The infosec community has long been warning that ransomware has the potential to grow into the number one cyberthreat for business. However, since ransom demands were low and malware distribution was a lot less effective a few years ago, many organizations paid those predictions no heed and are now paying large ransoms.
Fast forward to today: with countless reports of ransomware incidents in the media and hundreds of millions of brute-force attacks daily – a common gateway for ransomware – remaining defenseless is no longer an option. In the latest refresh of our popular white paper,
Ransomware: A criminal art of malicious code, pressure and manipulation, we explain what led to the worrying increase in severity of ransomware attacks, but also what defenders need to do to keep their organizations out of the danger zone.

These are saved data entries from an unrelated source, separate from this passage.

One subsystem of Nostoc-punctiforme (paromita98/RECONSTRUCTION-OF-GENOME-SCALE-METABOLIC-MODEL), a genome-scale metabolic model of Nostoc punctiforme: 5 reactions and 1 gene.

- H2O + GTP → 2 H+ + Formate + 7,8-Dihydroneopterin 3'-triphosphate in the cytosol. GTP 7,8-8,9-dihydrolase (EC 3.5.4.16), encoded by NC_010628_1_2093842_2093303.
- H2O + Formamidopyrimidine nucleoside triphosphate ⇌ H+ + Formate + 2,5-Diaminopyrimidine nucleoside triphosphate in the cytosol. formamidopyrimidine nucleoside triphosphate amidohydrolase (EC 3.5.4.16), encoded by NC_010628_1_2093842_2093303.
- 2,5-Diaminopyrimidine nucleoside triphosphate ⇌ 2,5-Diamino-6-(5'-triphosphoryl-3',4'-trihydroxy-2'-oxopentyl)- amino-4-oxopyrimidine in the cytosol. 2,5-Diaminopyrimidine nucleoside triphosphate mutase (EC 3.5.4.16), encoded by NC_010628_1_2093842_2093303.
- 2,5-Diamino-6-(5'-triphosphoryl-3',4'-trihydroxy-2'-oxopentyl)- amino-4-oxopyrimidine → H2O + 7,8-Dihydroneopterin 3'-triphosphate in the cytosol. 2-Amino-4-hydroxy-6-(erythro-1,2,3-trihydroxypropyl) dihydropteridine triphosphate hydrolase (EC 3.5.4.16), encoded by NC_010628_1_2093842_2093303.
- H2O + GTP → H+ + Formamidopyrimidine nucleoside triphosphate in the cytosol. GTP 8,9-hydrolase (EC 3.5.4.16), encoded by NC_010628_1_2093842_2093303.

Subsystem: tetrahydromonapterin biosynthesis
Pathway: Metabolic pathways - Shewanella glacialimarina (part 8 of 8)
KEGG pathway sgla01100
Organism: Shewanella glacialimarina (Prokaryotes > Bacteria > other Gammaproteobacteria > Shewanella)
Only part of this genome's gene assignments is listed here.

## Further reactions
- GM3 <=> GM2. GM2 + H2O <=> GM3 + N-Acetyl-D-galactosamine (R06004, EC 3.2.1.52). Catalysed by hexosaminidase: FJ709_05110.
- CDP-diacylglycerol <=> Phosphatidylglycerophosphate. CDP-diacylglycerol + sn-Glycerol 3-phosphate <=> CMP + Phosphatidylglycerophosphate (R01801, EC 2.7.8.5). Catalysed by CDP-diacylglycerol---glycerol-3-phosphate 3-phosphatidyltransferase: pgsA (FJ709_05940).
- Phosphatidylglycerophosphate <=> Phosphatidylglycerol. Phosphatidylglycerophosphate + H2O <=> Phosphatidylglycerol + Orthophosphate (R02029, EC 3.1.3.27). Catalysed by phosphatidylglycerophosphatase A: FJ709_14115.
- D-Glucose 6-phosphate <=> D-Fructose 6-phosphate (R00771, EC 5.3.1.9). Catalysed by glucose-6-phosphate isomerase: FJ709_04960.
- Lactosylceramide sulfate <=> Gangliotriaosylceramide-II3 sulfate. Gangliotriaosylceramide-II3 sulfate + H2O <=> Lactosylceramide sulfate + N-Acetyl-D-galactosamine (R12963, EC 3.2.1.52). Catalysed by hexosaminidase: FJ709_05110.
- Glutathione <=> Cys-Gly. Glutathione + H2O <=> Cys-Gly + L-Glutamate (R00494, EC 3.4.19.13). Catalysed by gamma-glutamyltranspeptidase / glutathione hydrolase: ggt (FJ709_09220).
- Cys-Gly <=> Glycine + L-Cysteine. Cys-Gly + H2O <=> L-Cysteine + Glycine (R00899, EC 3.4.11.1, 3.4.11.2, 3.4.11.23, 3.4.13.-). Catalysed by leucyl aminopeptidase: FJ709_14795, pepA (FJ709_15080); aminopeptidase N: pepN (FJ709_10605), pepN (FJ709_15765); dipeptidase D: FJ709_14800; PepB aminopeptidase: pepB (FJ709_16295).
- Glutathione <=> (5-L-Glutamyl)-L-amino acid. Glutathione + L-Amino acid <=> Cys-Gly + (5-L-Glutamyl)-L-amino acid (R01262, EC 2.3.2.2). Catalysed by gamma-glutamyltranspeptidase / glutathione hydrolase: ggt.
- Glutathione <=> R-S-Glutathione. RX + Glutathione <=> Halide + R-S-Glutathione (R03522, EC 2.5.1.18). Catalysed by glutathione S-transferase: FJ709_06630, FJ709_07085, FJ709_09725, FJ709_15430.
- R-S-Glutathione <=> R-S-Cysteinylglycine. R-S-Glutathione + H2O <=> R-S-Cysteinylglycine + L-Glutamate (R03916, EC 2.3.2.2). Catalysed by gamma-glutamyltranspeptidase / glutathione hydrolase: ggt.
- R-S-Cysteinylglycine <=> S-Substituted L-cysteine. R-S-Cysteinylglycine + H2O <=> S-Substituted L-cysteine + Glycine (R04951, EC 3.4.11.1, 3.4.11.2, 3.4.11.23, 3.4.13.-). Catalysed by leucyl aminopeptidase: FJ709_14795, pepA; aminopeptidase N: pepN; dipeptidase D: FJ709_14800; PepB aminopeptidase: pepB.
- Glutathione disulfide <=> Glutathione. 2 Glutathione + NADP+ <=> Glutathione disulfide + NADPH + H+ (R00115, EC 1.8.1.7). Catalysed by glutathione reductase (NADPH): gorA (FJ709_00700).
- Glutathione disulfide <=> Glutathione. Hydrogen peroxide + 2 Glutathione <=> Glutathione disulfide + 2 H2O (R00274, EC 1.11.1.9). Catalysed by glutathione peroxidase: FJ709_05250, FJ709_12405.
- Glutathione disulfide <=> Glutathione. 2 Glutathione + ROOH <=> Glutathione disulfide + H2O + ROH (R12578, EC 1.11.1.27). Catalysed by glutaredoxin/glutathione-dependent peroxiredoxin: FJ709_00985.
- Peptide <=> L-Proline. Peptide + H2O <=> L-Proline + Peptide (R00135, EC 3.4.11.5). Catalysed by proline iminopeptidase: FJ709_18080.
- 4-Hydroxy-2-oxoglutarate <=> Glyoxylate. 4-Hydroxy-2-oxoglutarate <=> Pyruvate + Glyoxylate (R00470, EC 4.1.3.42). Catalysed by 2-dehydro-3-deoxyphosphogluconate aldolase / (4S)-4-hydroxy-2-oxoglutarate aldolase: FJ709_10335.
- L-Asparagine <=> L-Aspartate. L-Asparagine + H2O <=> L-Aspartate + Ammonia (R00485, EC 3.5.1.1). Catalysed by L-asparaginase: ansA (FJ709_09380); L-asparaginase / beta-aspartyl-peptidase: FJ709_07175.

Let’s start with the numbers. Between January 2020 and June 2021, ESET’s brute-force attack protection prevented more than 71 billion
attacks against systems with publicly accessible Remote Desktop Protocol (RDP) ports, demonstrating that protocol’s popularity among cybercriminals as an attack surface. While the most notable growth occurred in the first half of 2020, mirroring the lockdowns caused by the global pandemic, the highest daily figures were seen in the first half of 2021.
Figure 1. Number of brute-force attacks has been growing since beginning of 2020, reaching the highest daily figures in H1 2021.
The comparison of H1 2020 and H1 2021 shows an enormous 612% growth of these password-guessing attacks against RDP. The average daily number of unique clients reporting such attacks has also increased significantly, growing from 80,000 in H1 2020 to more than 160,000 (+100%) in H1 2021.
Figure 2. According to ESET telemetry, the detection trend of RDP brute-force attacks shows continuous growth with several large spikes in 2021.
But RDP isn’t the only distribution channel currently being............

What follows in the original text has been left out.